You are absolutely right to be suspicious of the grass lines. In fact, relying on them is one of the most common reasons fans (and even players) disagree with VAR decisions.
Based on the match you are referring to—likely the Liverpool vs. Fulham game from yesterday (January 4, 2026)—where Florian Wirtz's goal was allowed despite looking visually offside, here is why your eyes told you one thing and the computer said another.
1. The "Grass Line" is an Illusion
The light and dark strips on the pitch are not survey-grade markers.
* Aesthetics, not Geometry: These lines are created by groundkeepers mowing the grass in opposite directions (bending the blades so they reflect light differently). They are done for visual appeal, not mathematical precision.
* Wobbly Lines: If you look closely at a pitch from a "bird's eye" view, the mow lines often wiggle, curve, or drift by several inches over the width of the pitch. Relying on them for a millimeter-tight offside call is impossible.
2. The Parallax Effect (The "Leaning" Problem)
This is the biggest culprit. The broadcast camera is almost never perfectly in line with the last defender.

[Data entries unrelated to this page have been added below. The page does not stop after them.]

# Fanconi anemia pathway - Kwoniella europaea
KEGG pathway ker03460
Organism: Kwoniella europaea (Eukaryotes > Fungi > Basidiomycetes > Tremellomycetes)
Class: Genetic Information Processing > Replication and repair

The Fanconi anemia pathway is required for the efficient repair of damaged DNA, especially interstrand cross-links (ICLs). DNA ICL is directly recognized by FANCM and associated proteins, that recruit the FA core complex. The FA core complex monoubiquitinates FANCD2 and FANCI. The monoubiquitinated FANCD2/FANCI becomes an active form and interacts with a series of DNA repair proteins and facilitates downstream repair pathways. Fanconi anemia is caused by mutations in one of at least 13 FA genes and is characterized by congenital growth abnormalities, bone marrow failure and cancer predisposition.

Interactions and regulation (reference wiring, genes placed by orthology):
- Key: -> activation, -| inhibition, => induced expression, =| repressed expression, --- binding, -+- dissociation, ..> indirect effect, -/- lost interaction, ... state change.
- V865_001735 -> V865_000671
- the complex of V865_007395/V865_008425 + V865_000338 + V865_005799 --- V865_002847/V865_003094/V865_008257
- V865_002650 -> V865_001160
- V865_002650 -> V865_005378/V865_007342
- V865_007796 -> the complex of V865_000497 + V865_007585

Genes:
- V865_000671 (91099475): (RefSeq) uncharacterized protein [K06640; EC 2.7.11.1]
- V865_001735 (91100539): (RefSeq) uncharacterized protein [K11137]
- V865_003289 (91102093): (RefSeq) uncharacterized protein [K15361]
- V865_002650 (91101454): (RefSeq) uncharacterized protein [K08775]
- V865_001160 (91099964): (RefSeq) uncharacterized protein [K10870]
- V865_005378 (91104179): (RefSeq) DNA repair protein RAD51 [K04482]
- V865_007342 (91106143): (RefSeq) uncharacterized protein [K04482]
- V865_007796 (91106597): (RefSeq) uncharacterized protein [K15363; EC 3.1.21.-, 3.1.4.1]
- V865_000497 (91099301): (RefSeq) uncharacterized protein [K08734]
- V865_007585 (91106386): (RefSeq) uncharacterized protein [K10858]
- V865_001019 (91099823): (RefSeq) uncharacterized protein [K03515; EC 2.7.7.-]
- V865_000590 (91099394): (RefSeq) uncharacterized protein [K03509; EC 2.7.7.7]
- V865_001436 (91100240): (RefSeq) uncharacterized protein [K03511; EC 2.7.7.7]
- V865_000338 (91099142): (RefSeq) uncharacterized protein [K10990]
- V865_005799 (91104600): (RefSeq) uncharacterized protein [K03165; EC 5.6.2.1]
- V865_007395 (91106196): (RefSeq) uncharacterized protein [K10901; EC 5.6.2.4]
- V865_008425 (91107226): (RefSeq) uncharacterized protein [K10901; EC 5.6.2.4]
- V865_002847 (91101651): (RefSeq) uncharacterized protein [K07466]
- V865_003094 (91101898): (RefSeq) uncharacterized protein [K10739]
- V865_008257 (91107058): (RefSeq) uncharacterized protein [K10740]
- V865_008125 (91106926): (RefSeq) uncharacterized protein [K08991; EC 3.1.22.-]
- V865_006747 (91105548): (RefSeq) uncharacterized protein [K10848; EC 3.1.-.-]
- V865_005029 (91103830): (RefSeq) uncharacterized protein [K10849]
- V865_001184 (91099988): (RefSeq) uncharacterized protein [K15078; EC 3.6.1.-]
- V865_007132 (91105933)
- V865_008224 (91107025)
Organism: Streptomyces resistomycificus. Proteins placed by automatic annotation (unreviewed entries).

Member: purine-nucleoside phosphorylase (EC 2.4.2.1). Genes: ADK37_22340 (A0A0L8L621)
  a purine D-ribonucleoside + phosphate = a purine nucleobase + alpha-D-ribose 1-phosphate [RHEA:19805]
Member: purine-nucleoside phosphorylase (EC 2.4.2.1). Genes: ADK37_01795 (A0A0L8LYU1)
  a purine 2'-deoxy-D-ribonucleoside + phosphate = a purine nucleobase + 2-deoxy-alpha-D-ribose 1-phosphate [RHEA:36431]

Pathway: purine nucleoside salvage (purine metabolism) in Streptomyces resistomycificus.
Organism: candidate division MSBL1 archaeon SCGC-AAA382A03. Proteins placed by automatic annotation (unreviewed entries).

Member: purine-nucleoside phosphorylase (EC 2.4.2.1). Genes: AKJ49_00705 (A0A133VGA2)
  a purine D-ribonucleoside + phosphate = a purine nucleobase + alpha-D-ribose 1-phosphate [RHEA:19805]

Pathway: purine nucleoside salvage (purine metabolism) in candidate division MSBL1 archaeon SCGC-AAA382A03.
Purine nucleoside salvage in Aeribacillus pallidus

Class: Purine metabolism. Proteins placed by automatic annotation (unreviewed entries).

Member: purine-nucleoside phosphorylase (EC 2.4.2.1). Genes: AZI98_10985 (A0A165XG34)
  a purine 2'-deoxy-D-ribonucleoside + phosphate = a purine nucleobase + 2-deoxy-alpha-D-ribose 1-phosphate [RHEA:36431]
Purine nucleoside salvage in Aneurinibacillus migulanus

Class: Purine metabolism. Proteins placed by automatic annotation (unreviewed entries).

Member: purine-nucleoside phosphorylase (EC 2.4.2.1). Genes: AF333_24395 (A0A0M0H7Q2)
  a purine 2'-deoxy-D-ribonucleoside + phosphate = a purine nucleobase + 2-deoxy-alpha-D-ribose 1-phosphate [RHEA:36431]
Purine nucleoside salvage in Thioclava indica

Class: Purine metabolism. Proteins placed by automatic annotation (unreviewed entries).

Other members. Genes: DT23_07400 (A0A074JC63)
Purine nucleoside salvage in Rhodococcus rhodnii LMG 5362

Class: Purine metabolism. Proteins placed by automatic annotation (unreviewed entries).

Member: purine-nucleoside phosphorylase (EC 2.4.2.1). Genes: Rrhod_3234 (R7WJG4)
  a purine 2'-deoxy-D-ribonucleoside + phosphate = a purine nucleobase + 2-deoxy-alpha-D-ribose 1-phosphate [RHEA:36431]
Organism: Amycolatopsis bartoniae. Proteins placed by automatic annotation (unreviewed entries).

Member: purine-nucleoside phosphorylase (EC 2.4.2.1). Genes: punA (GCM10017566_61340, A0A8H9IXB1)
  a purine 2'-deoxy-D-ribonucleoside + phosphate = a purine nucleobase + 2-deoxy-alpha-D-ribose 1-phosphate [RHEA:36431]

Pathway: purine nucleoside salvage (purine metabolism) in Amycolatopsis bartoniae.
Organism: Sphingobacterium yanglingense. Proteins placed by automatic annotation (unreviewed entries).

Other members. Genes: CLV99_3966 (A0A4R6W8K6)

Pathway: purine nucleoside salvage (purine metabolism) in Sphingobacterium yanglingense.
Purine nucleoside salvage in Pseudochrobactrum saccharolyticum

Class: Purine metabolism. Proteins placed by automatic annotation (unreviewed entries).

Other members. Genes: HNQ68_002755 (A0A7W8AMX6)
Organism: Domibacillus epiphyticus. Proteins placed by automatic annotation (unreviewed entries).

Member: purine-nucleoside phosphorylase (EC 2.4.2.1). Genes: BTO28_15250 (A0A1V2A4I6)
  a purine 2'-deoxy-D-ribonucleoside + phosphate = a purine nucleobase + 2-deoxy-alpha-D-ribose 1-phosphate [RHEA:36431]

Pathway: purine nucleoside salvage (purine metabolism) in Domibacillus epiphyticus.
Purine nucleoside salvage in Heliophilum fasciatum

Class: Purine metabolism. Proteins placed by automatic annotation (unreviewed entries).

Member: purine-nucleoside phosphorylase (EC 2.4.2.1). Genes: EDD73_11617 (A0A4R2RKN7)
  a purine D-ribonucleoside + phosphate = a purine nucleobase + alpha-D-ribose 1-phosphate [RHEA:19805]
Organism: Yoonia sediminilitoris. Proteins placed by automatic annotation (unreviewed entries).

Other members. Genes: C8N45_103224 (A0A2T6KKD0)

Pathway: purine nucleoside salvage (purine metabolism) in Yoonia sediminilitoris.
Purine nucleoside salvage in Amycolatopsis methanolica 239

Class: Purine metabolism. Proteins placed by automatic annotation (unreviewed entries).

Member: purine-nucleoside phosphorylase (EC 2.4.2.1). Genes: punA (AMETH_0849, A0A076MPP0)
  a purine 2'-deoxy-D-ribonucleoside + phosphate = a purine nucleobase + 2-deoxy-alpha-D-ribose 1-phosphate [RHEA:36431]
Organism: Streptomyces xiamenensis. Proteins placed by automatic annotation (unreviewed entries).

Member: purine-nucleoside phosphorylase (EC 2.4.2.1). Genes: SXIM_20100 (A0A0F7FUF4)
  a purine D-ribonucleoside + phosphate = a purine nucleobase + alpha-D-ribose 1-phosphate [RHEA:19805]
Member: purine-nucleoside phosphorylase (EC 2.4.2.1). Genes: SXIM_35170 (A0A0F7CPM1)
  a purine 2'-deoxy-D-ribonucleoside + phosphate = a purine nucleobase + 2-deoxy-alpha-D-ribose 1-phosphate [RHEA:36431]

Pathway: purine nucleoside salvage (purine metabolism) in Streptomyces xiamenensis.
A KEGG organism pathway
Organism: Galdieria sulphuraria (Eukaryotes > Plants > Red algae > Bangiophyceae)

[Genes]
Gasu_17630: actin [K05692]
Gasu_01660: paxillin [K19867]
Gasu_21490: enolase [K01689; EC 4.2.1.11]
Gasu_57180: AMP deaminase [K01490; EC 3.5.4.6]

Name of this pathway: Cytoskeleton in muscle cells - Galdieria sulphuraria
KEGG pathway gsl04820
Class: Cellular Processes > Cell motility
A KEGG organism pathway
Organism: Halorhabdus utahensis (Prokaryotes > Archaea > Methanobacteriota > Halorhabdus)
Only part of this genome's gene assignments is listed here.

Reactions
  L-Tyrosine <=> 3-(4-Hydroxyphenyl)pyruvate. L-Tyrosine + 2-Oxoglutarate <=> 3-(4-Hydroxyphenyl)pyruvate + L-Glutamate (R00734, EC 2.6.1.1, 2.6.1.9). Catalysed by aspartate aminotransferase: Huta_2538; histidinol-phosphate aminotransferase: Huta_0367.
  Prephenate => 3-(4-Hydroxyphenyl)pyruvate. Prephenate + NAD+ <=> 3-(4-Hydroxyphenyl)pyruvate + CO2 + NADH + H+ (R01728, EC 1.3.1.12). Catalysed by prephenate dehydrogenase: Huta_0273.

Name of this pathway: Novobiocin biosynthesis - Halorhabdus utahensis
KEGG pathway hut00401
Class: Metabolism > Biosynthesis of other secondary metabolites
Phosphonate and phosphinate metabolism - Paenibacillus mucilaginosus KNP414
KEGG pathway pms00440
Organism: Paenibacillus mucilaginosus KNP414 (Prokaryotes > Bacteria > Bacilli > Paenibacillus)
Class: Metabolism > Metabolism of other amino acids

[Reactions]
  Phosphonoacetaldehyde => Acetaldehyde. Phosphonoacetaldehyde + H2O <=> Acetaldehyde + Orthophosphate (R00747, EC 3.11.1.1). Catalysed by phosphonoacetaldehyde hydrolase: KNP414_00883.
  alpha-D-Ribose 1,2-cyclic phosphate 5-phosphate => D-Ribose 1,5-bisphosphate. alpha-D-Ribose 1,2-cyclic phosphate 5-phosphate + H2O <=> D-Ribose 1,5-bisphosphate (R10205, EC 3.1.4.55). Catalysed by phosphoribosyl 1,2-cyclic phosphate phosphodiesterase: KNP414_04371.
  2-Aminoethylphosphonate => Phosphonoacetaldehyde. 2-Aminoethylphosphonate + Pyruvate <=> Phosphonoacetaldehyde + L-Alanine (R04152, EC 2.6.1.37). Catalysed by 2-aminoethylphosphonate-pyruvate transaminase: phnW (KNP414_00884).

* The Angle Deception: When you view a 3D event (players standing) on a 2D screen from an angle, objects closer to the camera appear to be in a different position relative to the ground than they actually are.
* The "Lamppost" Analogy: Think of looking at two lampposts from an angle. One might look "ahead" of the other visually, but if you drew a line on the ground, they might be level.
* What VAR sees: The VAR computers (and the Semi-Automated Offside Technology now used in the Premier League) build a 3D model of the pitch. They draw a virtual line that corrects for the camera angle and the curvature of the lens. This often results in a computer line that looks "crooked" compared to the grass, but is actually mathematically straight.
3. The Specific Liverpool Incident
In the case of the Wirtz goal against Fulham:
* Visual vs. Data: To the naked eye (and even to Wirtz, who admitted he didn't celebrate because he thought he was offside), the grass lines made him look ahead of the defender.
* The Reality: The 3D tracking likely showed that while his upper body or head might have been leaning (or the camera angle distorted his position), his feet/playable body parts were hairline-level with the defender's toe when corrected for perspective.
Summary: The grass line is a "lie" created by a lawnmower; the VAR line is a calculated coordinate in a 3D space. When they disagree, the grass is usually the one that is wrong.